The emergence of electronic commerce also is opening a whole new set of trade issues. In 1998, ministers of the World Trade Organization issued a declaration that countries should not interfere with electronic commerce by imposing duties on electronic transmissions, but many issues remain unresolved. The United States would like to make the Internet a tariff-free zone, ensure competitive telecommunications markets around the world, and establish global protections for intellectual property in digital products.
President Clinton called for a new round of world trade negotiations, although his hopes suffered a setback when negotiators failed to agree on the idea at a meeting held in late 1999 in Seattle, Washington. Still, the United States hopes for a new international agreement that would strengthen the World Trade Organization by making its procedures more transparent. The American government also wants to negotiate further reductions in trade barriers affecting agricultural products; currently the United States exports the output of one out of every three hectares of its farmland. Other American objectives include more liberalization of trade in services, greater protections for intellectual property, a new round of reductions in tariff and nontariff trade barriers for industrial goods, and progress toward establishing internationally recognized labor standards.
Even as it holds high hopes for a new round of multilateral trade talks, the United States is pursuing new regional trade agreements. High on its agenda is a Free Trade Agreement of the Americas, which essentially would make the entire Western Hemisphere (except for Cuba) a free-trade zone; negotiations for such a pact began in 1994, with a goal of completing talks by 2005. The United States also is seeking trade liberalization agreements with Asian countries through the Asia-Pacific Economic Cooperation (APEC) forum; APEC members reached an agreement on information technology in the late 1990s.

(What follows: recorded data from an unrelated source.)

Cardiolipin Biosynthesis CL(i-13:0/a-13:0/a-21:0/a-25:0)[rac] (SMP0408640)

Organism: Mus musculus
Category: Metabolite Pathway / Metabolic

Summary:
Cardiolipin (CL) is an important component of the inner mitochondrial membrane where it constitutes about 20% of the total lipid composition. It is essential for the optimal function of numerous enzymes that are involved in mitochondrial energy metabolism (Wikipedia). Cardiolipin biosynthesis occurs mainly in the mitochondria, but there also exists an alternative synthesis route for CDP-diacylglycerol that takes place in the endoplasmic reticulum. This second route may supplement this pathway. All membrane-localized enzymes are coloured dark green in the image. First, dihydroxyacetone phosphate (or glycerone phosphate) from glycolysis is used by the cytosolic enzyme glycerol-3-phosphate dehydrogenase [NAD(+)] to synthesize sn-glycerol 3-phosphate. Second, the mitochondrial outer membrane enzyme glycerol-3-phosphate acyltransferase esterifies an acyl-group to the sn-1 position of sn-glycerol 3-phosphate to form 1-acyl-sn-glycerol 3-phosphate (lysophosphatidic acid or LPA). Third, the enzyme 1-acyl-sn-glycerol-3-phosphate acyltransferase converts LPA into phosphatidic acid (PA or 1,2-diacyl-sn-glycerol 3-phosphate) by esterifying an acyl-group to the sn-2 position of the glycerol backbone. PA is then transferred to the inner mitochondrial membrane to continue cardiolipin synthesis. Fourth, magnesium-dependent phosphatidate cytidylyltransferase catalyzes the conversion of PA into CDP-diacylglycerol. Fifth, CDP-diacylglycerol--glycerol-3-phosphate 3-phosphatidyltransferase synthesizes phosphatidylglycerophosphate (PGP). Sixth, phosphatidylglycerophosphatase and protein-tyrosine phosphatase dephosphorylates PGP to form phosphatidylglycerol (PG). Last, cardiolipin synthase catalyzes the synthesis of cardiolipin by transferring a phosphatidyl group from a second CDP-diacylglycerol to PG. It requires a divalent metal cation cofactor.

Reactions among these elements:
1. Dihydroxyacetone phosphate + NADH => Glycerol 3-phosphate + NAD; catalyst: Glycerol-3-phosphate dehydrogenase [NAD(+)], cytoplasmic (Gpd1)
2. Isotridecanoyl-CoA + Glycerol 3-phosphate => Coenzyme A + LysoPA(i-13:0/0:0); catalyst: Glycerol-3-phosphate acyltransferase
3. LysoPA(i-13:0/0:0) + Anteisotridecanoyl-CoA => PA(i-13:0/a-13:0) + Coenzyme A; catalyst: 1-Acyl-sn-glycerol-3-phosphate acyltransferase epsilon
4. Cytidine triphosphate + PA(i-13:0/a-13:0) => Pyrophosphate + CDP-DG(i-13:0/a-13:0); catalyst: Phosphatidate cytidylyltransferase 2
5. CDP-DG(i-13:0/a-13:0) + Glycerol 3-phosphate => PGP(i-13:0/a-13:0) + Cytidine monophosphate; catalyst: CDP-diacylglycerol--glycerol-3-phosphate 3-phosphatidyltransferase, mitochondrial

Proteins:
Glycerol-3-phosphate dehydrogenase [NAD(+)], cytoplasmic (Gpd1, P13707); Glycerol-3-phosphate dehydrogenase [NAD(+)], cytoplasmic (Gpd1, Q5DTS5); 1-Acyl-sn-glycerol-3-phosphate acyltransferase epsilon (Agpat5, Q9D1E8); 1-acyl-sn-glycerol-3-phosphate acyltransferase epsilon (Agpat5, Q8CGN6); Phosphatidate cytidylyltransferase 2 (Cds2, Q99L43); Phosphatidate cytidylyltransferase 2 (Cds2, Q6NSU1); CDP-diacylglycerol--glycerol-3-phosphate 3-phosphatidyltransferase, mitochondrial (Pgs1, Q8BHF7); CDP-diacylglycerol--glycerol-3-phosphate 3-phosphatidyltransferase, mitochondrial (Pgs1, Q8R4R7); Phosphatidylglycerophosphatase and protein-tyrosine phosphatase 1 (Ptpmt1, Q66GT5); Phosphatidylglycerophosphatase and protein-tyrosine phosphatase 1 (Ptpmt1, Q9D622); Glycerol-3-phosphate acyltransferase; Cardiolipin synthase

Genes in the diagram:
Gpam, Crls1

Metabolites:
Anteisotridecanoyl-CoA; CDP-DG(a-21:0/a-25:0); CDP-DG(i-13:0/a-13:0); Coenzyme A; Cytidine monophosphate; Cytidine triphosphate; Dihydroxyacetone phosphate; Glycerol 3-phosphate; Hydrogen Ion; Isotridecanoyl-CoA; LysoPA(i-13:0/0:0); NAD; NADH; PA(i-13:0/a-13:0); PG(16:0/16:0); PGP(i-13:0/a-13:0); Phosphate; Pyrophosphate; Water

References:
PMID 3027100, PMID 3755721, PMID 3015943, PMID 1721057, PMID 16682971, PMID 16141072
gondoate biosynthesis (anaerobic) in an organism or community that the file does not name
Subsystem of B22L (wtscott31/megasphaera-mjr8396c-gem), a genome-scale metabolic model of an organism or community that the file does not name. It holds 26 reactions and 5 genes.

- H+ + NADH + But-2-enoyl-[acyl-carrier protein] -> NAD + Butyryl-ACP in the cytosol. Butyryl-[acyl-carrier protein]:malonyl-CoA C-acyltransferase(decarboxylating, oxoacyl- and enoyl-reducing) (EC 2.3.1.85, 2.3.1.86), encoded by NZ_CP007443_1_1635 or NZ_CP007443_1_266 or NZ_CP007443_1_775 or NZ_CP007443_1_830 or NZ_CP007443_1_835.
- H+ + Butyryl-ACP + Malonyl-acyl-carrierprotein- -> CO2 + 3-Oxohexanoyl-[acp] + ACP in the cytosol. butyryl-[acyl-carrier protein]:malonyl-[acyl-carrier-protein] C-acyltransferase (decarboxylating) (EC 2.3.1.85, 2.3.1.86), encoded by NZ_CP007443_1_1635 or NZ_CP007443_1_775 or NZ_CP007443_1_830 or NZ_CP007443_1_835.
- NADP + D-3-Hydroxyhexanoyl-[acp] <-> H+ + NADPH + 3-Oxohexanoyl-[acp] in the cytosol. (3R)-3-Hydroxyhexanoyl-[acyl-carrier-protein]:NADP+ oxidoreductase (EC 2.3.1.85, 2.3.1.86), encoded by NZ_CP007443_1_1635 or NZ_CP007443_1_266 or NZ_CP007443_1_775 or NZ_CP007443_1_830 or NZ_CP007443_1_835.
- H+ + NADH + (2E)-Dodecenoyl-[acp] -> NAD + Dodecanoyl-ACP in the cytosol. Dodecanoyl-[acyl-carrier protein]:malonyl-CoA C-acyltransferase(decarboxylating, oxoacyl- and enoyl-reducing) (EC 2.3.1.85, 2.3.1.86), encoded by NZ_CP007443_1_1635 or NZ_CP007443_1_266 or NZ_CP007443_1_775 or NZ_CP007443_1_830 or NZ_CP007443_1_835.
- H+ + Dodecanoyl-ACP + Malonyl-acyl-carrierprotein- -> CO2 + 3-oxotetradecanoyl-acp + ACP in the cytosol. dodecanoyl-[acyl-carrier-protein]:malonyl-[acyl-carrier-protein] C-acyltransferase (decarboxylating) (EC 2.3.1.85, 2.3.1.86), encoded by NZ_CP007443_1_1635 or NZ_CP007443_1_775 or NZ_CP007443_1_830 or NZ_CP007443_1_835.
- NADP + HMA <-> H+ + NADPH + 3-oxotetradecanoyl-acp in the cytosol. (3R)-3-Hydroxytetradecanoyl-[acyl-carrier-protein]:NADP+ oxidoreductase (EC 2.3.1.85, 2.3.1.86), encoded by NZ_CP007443_1_1635 or NZ_CP007443_1_266 or NZ_CP007443_1_775 or NZ_CP007443_1_830 or NZ_CP007443_1_835.
- D-3-Hydroxyhexanoyl-[acp] <-> H2O + (2E)-Hexenoyl-[acp] in the cytosol. (3R)-3-Hydroxybutanoyl-[acyl-carrier-protein] hydro-lyase (EC 2.3.1.85, 2.3.1.86), encoded by NZ_CP007443_1_1635 or NZ_CP007443_1_266 or NZ_CP007443_1_775 or NZ_CP007443_1_830 or NZ_CP007443_1_835.
- H+ + NADH + (2E)-Hexenoyl-[acp] -> NAD + Hexanoyl-ACP in the cytosol. Hexanoyl-[acyl-carrier protein]:malonyl-CoA C-acyltransferase(decarboxylating, oxoacyl- and enoyl-reducing) (EC 2.3.1.85, 2.3.1.86), encoded by NZ_CP007443_1_1635 or NZ_CP007443_1_266 or NZ_CP007443_1_775 or NZ_CP007443_1_830 or NZ_CP007443_1_835.
- H+ + Hexanoyl-ACP + Malonyl-acyl-carrierprotein- -> CO2 + 3-oxooctanoyl-acp + ACP in the cytosol. hexanoyl-[acyl-carrier protein]:malonyl-[acyl-carrier-protein] C-acyltransferase (decarboxylating) (EC 2.3.1.85, 2.3.1.86), encoded by NZ_CP007443_1_1635 or NZ_CP007443_1_775 or NZ_CP007443_1_830 or NZ_CP007443_1_835.
- NADP + (R)-3-Hydroxyoctanoyl-[acyl-carrier protein] <-> H+ + NADPH + 3-oxooctanoyl-acp in the cytosol. (3R)-3-Hydroxyoctanoyl-[acyl-carrier-protein]:NADP+ oxidoreductase (EC 2.3.1.85, 2.3.1.86), encoded by NZ_CP007443_1_1635 or NZ_CP007443_1_266 or NZ_CP007443_1_775 or NZ_CP007443_1_830 or NZ_CP007443_1_835.
- R-3-hydroxypalmitoyl-acyl-carrierprotein- <-> H2O + (2E)-Hexadecenoyl-[acp] in the cytosol. (3R)-3-Hydroxypalmitoyl-[acyl-carrier-protein] hydro-lyase (EC 2.3.1.85, 2.3.1.86), encoded by NZ_CP007443_1_1635 or NZ_CP007443_1_266 or NZ_CP007443_1_775 or NZ_CP007443_1_830 or NZ_CP007443_1_835.
- H+ + NADH + (2E)-Hexadecenoyl-[acp] -> NAD + hexadecanoyl-acp in the cytosol. Hexadecanoyl-[acyl-carrier protein]:malonyl-CoA C-acyltransferase(decarboxylating, oxoacyl- and enoyl-reducing) (EC 2.3.1.85, 2.3.1.86), encoded by NZ_CP007443_1_1635 or NZ_CP007443_1_266 or NZ_CP007443_1_775 or NZ_CP007443_1_830 or NZ_CP007443_1_835.
- (R)-3-Hydroxyoctanoyl-[acyl-carrier protein] -> H2O + (2E)-Octenoyl-[acp] in the cytosol. (3R)-3-Hydroxybutanoyl-[acyl-carrier-protein] hydro-lyase (EC 2.3.1.85, 2.3.1.86), encoded by NZ_CP007443_1_1635 or NZ_CP007443_1_266 or NZ_CP007443_1_775 or NZ_CP007443_1_830 or NZ_CP007443_1_835.
- H+ + NADH + (2E)-Octenoyl-[acp] -> NAD + Octanoyl-ACP in the cytosol. Octanoyl-[acyl-carrier protein]:malonyl-CoA C-acyltransferase(decarboxylating, oxoacyl- and enoyl-reducing) (EC 2.3.1.85, 2.3.1.86), encoded by NZ_CP007443_1_1635 or NZ_CP007443_1_266 or NZ_CP007443_1_775 or NZ_CP007443_1_830 or NZ_CP007443_1_835.
- H+ + Octanoyl-ACP + Malonyl-acyl-carrierprotein- -> CO2 + 3-oxodecanoyl-acp + ACP in the cytosol. Octanoyl-[acyl-carrier protein]:malonyl-[acyl-carrier-protein] C-acyltransferase (decarboxylating) (EC 2.3.1.85, 2.3.1.86), encoded by NZ_CP007443_1_1635 or NZ_CP007443_1_775 or NZ_CP007443_1_830 or NZ_CP007443_1_835.
- H+ + NADPH + 3-oxodecanoyl-acp -> NADP + (R)-3-Hydroxydecanoyl-[acyl-carrier protein] in the cytosol. (3R)-3-Hydroxydecanoyl-[acyl-carrier-protein]:NADP+ oxidoreductase (EC 2.3.1.85, 2.3.1.86), encoded by NZ_CP007443_1_1635 or NZ_CP007443_1_266 or NZ_CP007443_1_775 or NZ_CP007443_1_830 or NZ_CP007443_1_835.
- (R)-3-Hydroxydecanoyl-[acyl-carrier protein] <-> H2O + (2E)-Decenoyl-[acp] in the cytosol. (3R)-3-Hydroxybutanoyl-[acyl-carrier-protein] hydro-lyase (EC 2.3.1.85, 2.3.1.86), encoded by NZ_CP007443_1_1635 or NZ_CP007443_1_266 or NZ_CP007443_1_775 or NZ_CP007443_1_830 or NZ_CP007443_1_835.
- H+ + NADH + (2E)-Decenoyl-[acp] -> NAD + Decanoyl-ACP in the cytosol. Decanoyl-[acyl-carrier protein]:malonyl-CoA C-acyltransferase(decarboxylating, oxoacyl- and enoyl-reducing) (EC 2.3.1.85, 2.3.1.86), encoded by NZ_CP007443_1_1635 or NZ_CP007443_1_266 or NZ_CP007443_1_775 or NZ_CP007443_1_830 or NZ_CP007443_1_835.
- H+ + Decanoyl-ACP + Malonyl-acyl-carrierprotein- -> CO2 + 3-oxododecanoyl-acp + ACP in the cytosol. Decanoyl-[acyl-carrier protein]:malonyl-[acyl-carrier-protein] C-acyltransferase (decarboxylating) (EC 2.3.1.85, 2.3.1.86), encoded by NZ_CP007443_1_1635 or NZ_CP007443_1_775 or NZ_CP007443_1_830 or NZ_CP007443_1_835.
- NADP + D-3-Hydroxydodecanoyl-[acp] <-> H+ + NADPH + 3-oxododecanoyl-acp in the cytosol. (3R)-3-Hydroxydodecanoyl-[acyl-carrier-protein]:NADP+ oxidoreductase (EC 2.3.1.85, 2.3.1.86), encoded by NZ_CP007443_1_1635 or NZ_CP007443_1_266 or NZ_CP007443_1_775 or NZ_CP007443_1_830 or NZ_CP007443_1_835.
- HMA <-> H2O + (2E)-Tetradecenoyl-[acp] in the cytosol. (3R)-3-Hydroxypalmitoyl-[acyl-carrier-protein] hydro-lyase (EC 2.3.1.85, 2.3.1.86), encoded by NZ_CP007443_1_1635 or NZ_CP007443_1_266 or NZ_CP007443_1_775 or NZ_CP007443_1_830 or NZ_CP007443_1_835.
- H+ + NADH + (2E)-Tetradecenoyl-[acp] -> NAD + Myristoyl-ACP in the cytosol. Tetradecanoyl-[acyl-carrier protein]:malonyl-CoA C-acyltransferase(decarboxylating, oxoacyl- and enoyl-reducing) (EC 2.3.1.85, 2.3.1.86), encoded by NZ_CP007443_1_1635 or NZ_CP007443_1_266 or NZ_CP007443_1_775 or NZ_CP007443_1_830 or NZ_CP007443_1_835.
- H+ + Myristoyl-ACP + Malonyl-acyl-carrierprotein- -> CO2 + 3-oxohexadecanoyl-acp + ACP in the cytosol. Tetradecanoyl-[acyl-carrier protein]:malonyl-[acyl-carrier-protein] C-acyltransferase (decarboxylating) (EC 2.3.1.85, 2.3.1.86), encoded by NZ_CP007443_1_1635 or NZ_CP007443_1_775 or NZ_CP007443_1_830 or NZ_CP007443_1_835.
- NADP + R-3-hydroxypalmitoyl-acyl-carrierprotein- <-> H+ + NADPH + 3-oxohexadecanoyl-acp in the cytosol. (3R)-3-Hydroxypalmitoyl-[acyl-carrier-protein]:NADP+ oxidoreductase (EC 2.3.1.85, 2.3.1.86), encoded by NZ_CP007443_1_1635 or NZ_CP007443_1_266 or NZ_CP007443_1_775 or NZ_CP007443_1_830 or NZ_CP007443_1_835.
- NADP + (R)-3-Hydroxybutanoyl-[acyl-carrier protein] <-> H+ + NADPH + Acetoacetyl-ACP in the cytosol. (3R)-3-Hydroxybutanoyl-[acyl-carrier protein]:NADP+ oxidoreductase (EC 2.3.1.85, 2.3.1.86), encoded by NZ_CP007443_1_1635 or NZ_CP007443_1_266 or NZ_CP007443_1_775 or NZ_CP007443_1_830 or NZ_CP007443_1_835.
- H+ + Malonyl-acyl-carrierprotein- + Acetyl-ACP -> CO2 + Acetoacetyl-ACP + ACP in the cytosol. Acyl-[acyl-carrier-protein]:malonyl-[acyl-carrier-protein] C-acyltransferase (decarboxylating) (EC 2.3.1.85, 2.3.1.86), encoded by NZ_CP007443_1_1635 or NZ_CP007443_1_775 or NZ_CP007443_1_830 or NZ_CP007443_1_835.

Genes: NZ_CP007443_1_1635, NZ_CP007443_1_266, NZ_CP007443_1_775, NZ_CP007443_1_830, NZ_CP007443_1_835
140.36 (emmamglass/PATHGENN): Pyrimidine metabolism
Organism: Borrelia hermsii
42 reactions and 17 genes.
The model file names no subsystems; reactions are grouped by the subsystem or pathway that their identifiers have in BiGG, VMH, KEGG or MetaCyc.

1. Cytidylate Kinase (rxn27766_c), EC 2.7.4.14, 2.7.4.25
   ATP + CMP + H+ <=> CDP + ADP  (cytosol)
   Genes: bhr:BH0819 or bhr:BH0128

2. ATP:CDP phosphotransferase (rxn32981_c), EC 2.7.4.6
   ATP + CDP <=> ADP + CTP  (cytosol)
   Genes: bhr:BH0463

3. Thioredoxin Reductase (Nadph) (rxn32758_c), EC 1.6.4.5, 1.8.1.9
   trdox + NADPH + H+ <=> trdrd + NADP  (cytosol)
   Genes: tfa:BW733_11380 or bhr:BH0515

4. ATP:UDP phosphotransferase (rxn33550_c), EC 2.7.4.6
   ATP + UDP <=> ADP + UTP  (cytosol)
   Genes: bhr:BH0463

5. CTP synthase (rxn33242_c), EC 6.3.4.2
   UTP + H2O + ATP + L-Glutamine => CTP + ADP + Phosphate + L-Glutamate + 2 H+  (cytosol)
   Genes: hhm:BN341_18130 or bhr:BH0575

6. Utp:Ammonia Ligase (Adp-Forming) (rxn32058_c), EC 6.3.4.2
   ATP + NH3 + UTP => ADP + Phosphate + CTP + 2 H+  (cytosol)
   Genes: hhm:BN341_18130 or bhr:BH0575

7. UTP:cytidine 5'-phosphotransferase (rxn00368_c), EC 2.7.1.48
   UTP + Cytidine <=> UDP + CMP + H+  (cytosol)
   Genes: bhr:BH0015

8. UTP:uridine 5'-phosphotransferase (rxn00712_c), EC 2.7.1.48
   UTP + Uridine <=> UDP + H+ + UMP  (cytosol)
   Genes: bhr:BH0015

9. Ump Kinase (rxn32095_c), EC 2.7.4.14, 2.7.4.22, 2.7.4.4
   UMP + ATP + H+ <=> UDP + ADP  (cytosol)
   Genes: bhr:BH0571 or bhr:BH0819 or bhr:BH0128

10. ITP:uridine 5'-phosphotransferase (rxn00715_c), EC 2.7.1.48
   Uridine + ITP <=> H+ + IDP + UMP  (cytosol)
   Genes: bhr:BH0015

11. ITP:cytidine 5'-phosphotransferase (rxn00707_c), EC 2.7.1.48
   ITP + Cytidine <=> CMP + H+ + IDP  (cytosol)
   Genes: bhr:BH0015

12. dUTP:uridine 5'-phosphotransferase (rxn01679_c), EC 2.7.1.48
   Uridine + dUTP <=> H+ + UMP + dUDP  (cytosol)
   Genes: bhr:BH0015

13. dGTP:uridine 5'-phosphotransferase (rxn01370_c), EC 2.7.1.48
   dGTP + Uridine <=> H+ + UMP + dGDP  (cytosol)
   Genes: bhr:BH0015

14. GTP:uridine 5'-phosphotransferase (rxn38833_c), EC 2.7.1.48
   GTP + Uridine <=> GDP + H+ + UMP  (cytosol)
   Genes: bhr:BH0015

15. dCTP:uridine 5'-phosphotransferase (rxn01674_c), EC 2.7.1.48
   Uridine + dCTP <=> H+ + UMP + dCDP  (cytosol)
   Genes: bhr:BH0015

16. dTTP:uridine 5'-phosphotransferase (rxn01516_c), EC 2.7.1.48
   Uridine + TTP <=> H+ + UMP + dTDP  (cytosol)
   Genes: bhr:BH0015

17. ATP:uridine 5'-phosphotransferase (rxn38831_c), EC 2.7.1.48
   ATP + Uridine <=> ADP + H+ + UMP  (cytosol)
   Genes: bhr:BH0015

18. dATP:uridine 5'-phosphotransferase (rxn01129_c), EC 2.7.1.48
   dATP + Uridine <=> H+ + UMP + dADP  (cytosol)
   Genes: bhr:BH0015

19. dATP:cytidine 5'-phosphotransferase (rxn01128_c), EC 2.7.1.48
   dATP + Cytidine <=> CMP + H+ + dADP  (cytosol)
   Genes: bhr:BH0015

20. Thymidylate Kinase (rxn33672_c), EC 2.7.4.12, 2.7.4.13, 2.7.4.9
   dTMP + ATP + H+ <=> dTDP + ADP  (cytosol)
   Genes: bhi:L283_04010

21. Dtdp Phosphotransferase (rxn32898_c), EC 2.7.4.6
   ATP + dTDP <=> TTP + ADP  (cytosol)
   Genes: bhr:BH0463

22. dTTP:cytidine 5'-phosphotransferase (rxn01515_c), EC 2.7.1.48
   TTP + Cytidine <=> CMP + H+ + dTDP  (cytosol)
   Genes: bhr:BH0015

23. dCDP nucleotidohydrolase (rxn01221_c), EC 3.6.1.12, 3.6.1.6
   dCDP + H2O => dCMP + Phosphate + 2 H+  (cytosol)
   Genes: wma:WM2015_2838

24. Cytidylate Kinase (rxn28376_c), EC 2.7.4.14, 2.7.4.25
   ATP + H+ + dCMP <=> ADP + dCDP  (cytosol)
   Genes: bhr:BH0819 or bhr:BH0128

25. Dcdp Phosphotransferase (rxn32308_c), EC 2.7.4.6
   ATP + dCDP <=> ADP + dCTP  (cytosol)
   Genes: bhr:BH0463

26. dCTP nucleotidohydrolase (rxn01222_c), EC 3.6.1.12, 3.6.1.65, 3.6.1.9
   dCTP + H2O => PPi + 2 H+ + dCMP  (cytosol)
   Genes: wma:WM2015_2838

27. ATP:deoxycitidine 5'-phosphotransferase (rxn01220_c), EC 2.7.1.145, 2.7.1.74
   ATP + Deoxycytidine <=> ADP + H+ + dCMP  (cytosol)
   Genes: bpak:X966_01185

28. dCTP:cytidine 5'-phosphotransferase (rxn01705_c), EC 2.7.1.48
   Cytidine + dCTP <=> CMP + H+ + dCDP  (cytosol)
   Genes: bhr:BH0015

29. dGTP:cytidine 5'-phosphotransferase (rxn01510_c), EC 2.7.1.48
   dGTP + Cytidine <=> CMP + H+ + dGDP  (cytosol)
   Genes: bhr:BH0015

30. ATP:dUMP phosphotransferase (rxn30447_c), EC 2.7.4.4, 2.7.4.9
   ATP + H+ + dUMP <=> dUDP + ADP  (cytosol)
   Genes: bhi:L283_04010

31. Dudp Phosphotransferase (rxn33340_c), EC 2.7.4.6
   ATP + dUDP <=> ADP + dUTP  (cytosol)
   Genes: bhr:BH0463

32. Dutp Pyrophosphatase (rxn32257_c), EC 3.6.1.19, 3.6.1.23
   dUTP + H2O => dUMP + PPi + 2 H+  (cytosol)
   Genes: bhr:BH0247

33. ATP:deoxyuridine 5'-phosphotransferase (rxn01518_c), EC 2.7.1.21
   ATP + Deoxyuridine <=> ADP + H+ + dUMP  (cytosol)
   Genes: bhr:BH0791

34. dUTP:cytidine 5'-phosphotransferase (rxn01706_c), EC 2.7.1.48
   dUTP + Cytidine <=> CMP + H+ + dUDP  (cytosol)
   Genes: bhr:BH0015

35. Atp:2'-Deoxy-5-Hydroxymethylcytidine-5'-Diphosphate Phosphotransferase (rxn00107_c), EC 2.7.4.6
   2'-Deoxy-5-hydroxymethylcytidine-5'-diphosphate + ATP <=> 2'-Deoxy-5-hydroxymethylcytidine-5'-triphosphate + ADP  (cytosol)
   Genes: bhr:BH0463

36. ATP:cytidine 5'-phosphotransferase (rxn00365_c), EC 2.7.1.-, 2.7.1.213, 2.7.1.48
   ATP + Cytidine <=> ADP + CMP + H+  (cytosol)
   Genes: bhr:BH0015

37. GTP:cytidine 5'-phosphotransferase (rxn00369_c), EC 2.7.1.-, 2.7.1.48
   GTP + Cytidine <=> GDP + CMP + H+  (cytosol)
   Genes: bhr:BH0015

38. ATP:thymidine 5'-phosphotransferase (rxn01143_c), EC 2.7.1.21
   Thymidine + ATP <=> dTMP + ADP + H+  (cytosol)
   Genes: bhr:BH0791

39. CARBPSYN-RXN (rxn38060_c), EC 6.3.5.5
   H2CO3 + H2O + 2 ATP + L-Glutamine => 2 ADP + Phosphate + L-Glutamate + 2 H+ + Carbamoylphosphate  (cytosol)
   Genes: haxi:HAALTHF_04080n

40. Deoxycytidine aminohydrolase (rxn01800_c), EC 3.5.4.14, 3.5.4.5
   Deoxycytidine + H2O + H+ <=> NH3 + Deoxyuridine  (cytosol)
   Genes: bhr:BH0618

41. deoxyuridine:orthophosphate 2-deoxy-D-ribosyltransferase (rxn01799_c), EC 2.4.2.1, 2.4.2.23, 2.4.2.3
   Deoxyuridine + Phosphate <=> Uracil + deoxyribose-1-phosphate  (cytosol)
   Genes: btur:DB313_03855

42. Cytidine Deaminase (rxn33463_c), EC 3.5.4.5
   H2O + H+ + Cytidine <=> NH3 + Uridine  (cytosol)
   Genes: bhr:BH0618

Genes: bhr:BH0571, bhr:BH0819, bhr:BH0128, wma:WM2015_2838, hhm:BN341_18130, bhr:BH0575, btur:DB313_03855, tfa:BW733_11380, bhr:BH0515, bhr:BH0247, bhi:L283_04010, bhr:BH0463, bhr:BH0015, bhr:BH0791, haxi:HAALTHF_04080n, bhr:BH0618, bpak:X966_01185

Separately, Americans are discussing U.S.-Europe trade issues in the Transatlantic Economic Partnership. And the United States hopes to increase its trade with Africa, too. A 1997 program called the Partnership for Economic Growth and Opportunity for Africa aims to increase U.S. market access for imports from sub-Saharan countries, provide U.S. backing to private sector development in Africa, support regional economic integration within Africa, and institutionalize government-to-government dialogue on trade via an annual U.S.-Africa forum.
Meanwhile, the United States continues to seek resolution to specific trade issues involving individual countries. Its trade relations with Japan have been troubled since at least the 1970s, and at the end of the 1990s, Americans continued to be concerned about Japanese barriers to a variety of U.S. imports, including agricultural goods and autos and auto parts. Americans also complained that Japan was exporting steel into the United States at below-market prices (a practice known as dumping), and the American government continued to press Japan to deregulate various sectors of its economy, including telecommunications, housing, financial services, medical devices, and pharmaceutical products.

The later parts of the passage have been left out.